Aim of the task:
Search the entries for the word "suggests" and pull out each line that has it.

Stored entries
Reaction: S-adenosyl-L-homocysteine + 2-[3-Carboxy-3-(methylammonio)propyl]-L-histidine = S-adenosyl-L-methionine + 2-(3-amino-3-carboxypropyl)-L-histidine
Not balanced or not checked.
Compounds:
- S-adenosyl-L-homocysteine (MNXM1102167; chebi:57856), C14H20N6O5S, charge 0, SMILES NC1=NC=NC2=C1N=CN2[C@@H]1O[C@H](CSCC[C@H]([NH3+])C(=O)[O-])[C@@H](O)[C@H]1O
- 2-[3-Carboxy-3-(methylammonio)propyl]-L-histidine (MNXM735141; seedM:cpd02858), C12H17N5O4*2, charge 0, SMILES [*]NC(=O)[C@H](CC1=CNC(CC[C@H]([NH2+]C)C(=O)[O-])=N1)NC([*])=O
- S-adenosyl-L-methionine (MNXM1363767; chebi:59789), C15H23N6O5S, charge 1, SMILES C[S+](CC[C@H]([NH3+])C(=O)[O-])C[C@H]1O[C@@H](N2C=NC3=C2N=CN=C3N)[C@H](O)[C@@H]1O
- 2-(3-amino-3-carboxypropyl)-L-histidine (MNXM3804; chebi:17144), C10H16N4O4, charge 0, SMILES NC(CCC1=NC=C(C[C@H](N)C(=O)O)N1)C(=O)O

The same reaction in each source database:
- ModelSEED: S-Adenosyl-L-methionine + 2-(3-Carboxy-3-aminopropyl)-L-histidine = S-Adenosyl-homocysteine + H+ + 2-[3-Carboxy-3-(methylammonio)propyl]-L-histidine

Names: S-Adenosyl-L-methionine:2-(3-carboxy-3-aminopropyl)-L-histidine methyltransferase; R04481; S-Adenosyl-L-methionine:2-(3-carboxy-3-aminopropyl)-L-histidine; diphthine synthase; methyltransferase
EC numbers: 2.1.1.98 (diphthine synthase)
Source identifiers: ModelSEED rxn03091
MetaNetX MNXR151438
echistatin
Homo sapiens, Comparative Toxicogenomics Database, MeSH C057986

Effects on cell and tissue processes:
- echistatin results in decreased cell population proliferation, in Intestines, Muscle, Smooth (PMID 19751734)
Possible Homo sapiens genes, matched automatically to the figure's text: CD4, C5AR2, SLAMF7, C2, C7, C6, C9
Possible Mus musculus genes, matched automatically to the figure's text: Cd4, C5ar2, Slamf7, Leg1, C2, C3, fd, C7, C6, C9

Caption: The hypothesis of pathophysiology in IgG4-RD. Naïve/memory B cells and/or dendritic cells would present antigen from possible triggers to CD4 positive T cells. The cycle of collaboration would be established between autoreactive T cells and B cells. The activated CD4 positive Th2 and regulatory T cells would produce inflammatory cytokines, resulting in activation of fibroblasts and inflammatory macrophages. Complement system, at least classical pathway, is possibly related to the differentiation to Treg from CD4 positive T cells through C5aR2. Treg may be associated with the production of sIL-2R. C, complement; CD4, cluster of differentiation 4; C5aR2; C5a receptor 2; CTL, cytotoxic T lymphocyte; Ig, immunoglobulin; IL, interleukin; IFN-γ, interferon-γ; Th2, T-helper 2; TGF-b, transforming growth factor-b; Treg, regulatory T cell; SLAMF7, signaling lymphocytic activation molecule F7; sIL-2R, soluble interleukin-2 receptor.
Paper: Clinical Characteristics of Patients With IgG4-Related Disease Complicated by Hypocomplementemia. Yuya Fujita, et al. Front Immunol. 2022;13:828122. PMC8920547, F4
Pathway figure: Clinical Characteristics of Patients With IgG4-Related Disease Complicated by Hypocomplementemia
Kinetic measurements of one enzymatic reaction
Homo sapiens: taurochenodeoxycholate 6alpha-hydroxylase (EC 1.14.14.57), CYP3A4 (P08684). Source: Influence of lipophilicity on the interactions of hydroxy stilbenes with cytochrome P450 3A4 (PMID 15369802).
  forward direction; rate law Michaelis-Menten; pH 7.4, 37 °C; Km(3,5-Dihydroxy-4'-O-methoxystilbene) 4.2e-05 ± 7e-06 M, concentration(unknown compound) 4.67e-08 M, kcat 0.043 s^-1, Vmax 3.017e-13 ± 1.833e-14 mol/s, kcat/Km(3,5-Dihydroxy-4'-O-methoxystilbene) 1020 M^-1 s^-1, concentration(3,5-Dihydroxy-4'-O-methoxystilbene) 5e-06 to 0.00015 M

Reaction: H+ + NADPH + O2 + 3,5-Dihydroxy-4'-O-methoxystilbene <-> H2O + NADP+ + Trihydroxy-4'-O-methoxystilbene (SABIO-RK)
Pathway figure: Toll-like receptor (TLR) signaling
Paper: Toll-like receptors in cerebral ischemic inflammatory injury. Yan-Chun Wang, et al. J Neuroinflammation. 2011;8:134-134. PMC3198933, F1
Text mining of the figure suggests these Homo sapiens genes: TLR5, TLR8, TLR7, TLR9, TLR1, TLR2, TLR3, TLR4, TLR6, MAL, MYD88, TBK1, TRAF6, IRF3, IRF5, TNF
Text mining of the figure suggests these Mus musculus genes: Tlr5, Tlr8, Tlr7, Tlr9, Tlr1, Tlr2, Tlr3, Tlr4, Tlr6, Tlr11, Mal, Myd88, Tbk1, Traf6, Irf3, Irf5, Tnf

Caption: Toll-like receptor (TLR) signaling. TLRs are transmembrane proteins with a large extra-cellular domain containing a cytoplasmic Toll/IL-1 receptor (TIR) domain. All TLR family members, except TLR3, signal through the myeloid differentiation primary-response gene 88 (MyD88) to recruit downstream interleukin (IL)-1 receptor-associated kinases (IRAKs) and tumor necrosis factor (TNF)-receptor associated factor 6 (TRAF6). In TLR2 and TLR4 signaling, MyD88 adaptor-like protein (MAL) is required for recruiting MyD88 to their receptors, whereas in others such as TLR5, TLR7, TLR9, and TLR11, MAL is not required. TLR1 and TLR2 or TLR2 and TLR6 form heterodimers that signal through MAL/MyD88. TLR3 signals through the adaptor TIR-domain-containing adaptor protein inducing interferon (IFN)-β-mediated transcription-factor (Trif), which recruits and activates TNF receptor-associated factor-family member-associated NF-κB activator-binding kinase 1 (TBK1). In addition to the MAL/MyD88-dependent pathway, TLR4 can also signal through a MyD88-independent pathway that activates TBK1 via a Trif-related adaptor molecule (TRAM)-Trif-dependent mechanism. TLR5, TLR7/8, TLR9, and TLR11 use only MyD88 as its signaling adaptor. These kinases ultimately activate transcription factors such as nuclear factor-κB (NF-κB) and IFN regulatory factors (IRFs), which result in production of various cytokines such as TNF, IL, and IFNs.
(5S)-5-(2-methylpropyl)-3-[(2E,6R,8E,10E,12E)-6,8,10,12-tetramethyltetradeca-2,8,10,12-tetraenoyl]-2,5-dihydro-1H-pyrrol-2-one (cpd39389) in ModelSEED biochemistry

formula C26H39NO2, charge 0; SMILES C/C=C(C)/C=C(C)/C=C(\C)C[C@H](C)CC/C=C/C(=O)C1=C[C@H](CC(C)C)NC1=O; InChIKey GIYRGJGMHNSYLK-MTXVQFIFSA-N

ChEBI 169930

Formed in:
- ATP + 9 NADPH + 4 S-Adenosyl-L-methionine + 12 H+ + 8 Malonyl-CoA + L-Leucine => 7 H2O + 9 NADP + 8 CoA + 8 CO2 + PPi + AMP + 4 S-Adenosyl-homocysteine + (5S)-5-(2-methylpropyl)-3-[(2E,6R,8E,10E,12E)-6,8,10,12-tetramethyltetradeca-2,8,10,12-tetraenoyl]-2,5-dihydro-1H-pyrrol-2-one (rxn56280)
Consumed in:
- (5S)-5-(2-methylpropyl)-3-[(2E,6R,8E,10E,12E)-6,8,10,12-tetramethyltetradeca-2,8,10,12-tetraenoyl]-2,5-dihydro-1H-pyrrol-2-one <=> (3Z)-3-[(2E,6R,8E,10E,12E)-1-hydroxy-6,8,10,12-tetramethyltetradeca-2,8,10,12-tetraen-1-ylidene]-5-(2-methylpropyl)-2,3-dihydro-1H-pyrrol-2-one (rxn56281)
- (5S)-5-(2-methylpropyl)-3-[(2E,6R,8E,10E,12E)-6,8,10,12-tetramethyltetradeca-2,8,10,12-tetraenoyl]-2,5-dihydro-1H-pyrrol-2-one => (5S)-3-[(1S,2R,4aR,6R,8aS)-2-(but-2-en-2-yl)-3,4a,6-trimethyl-1,2,4a,5,6,7,8,8a-octahydronaphthalene-1-carbonyl]-5-(2-methylpropyl)-2,5-dihydro-1H-pyrrol-2-one (rxn56285)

Response area:
Text mining of the figure suggests these Homo sapiens genes: TLR5, TLR8, TLR7, TLR9, TLR1, TLR2, TLR3, TLR4, TLR6, MAL, MYD88, TBK1, TRAF6, IRF3, IRF5, TNF
Text mining of the figure suggests these Mus musculus genes: Tlr5, Tlr8, Tlr7, Tlr9, Tlr1, Tlr2, Tlr3, Tlr4, Tlr6, Tlr11, Mal, Myd88, Tbk1, Traf6, Irf3, Irf5, Tnf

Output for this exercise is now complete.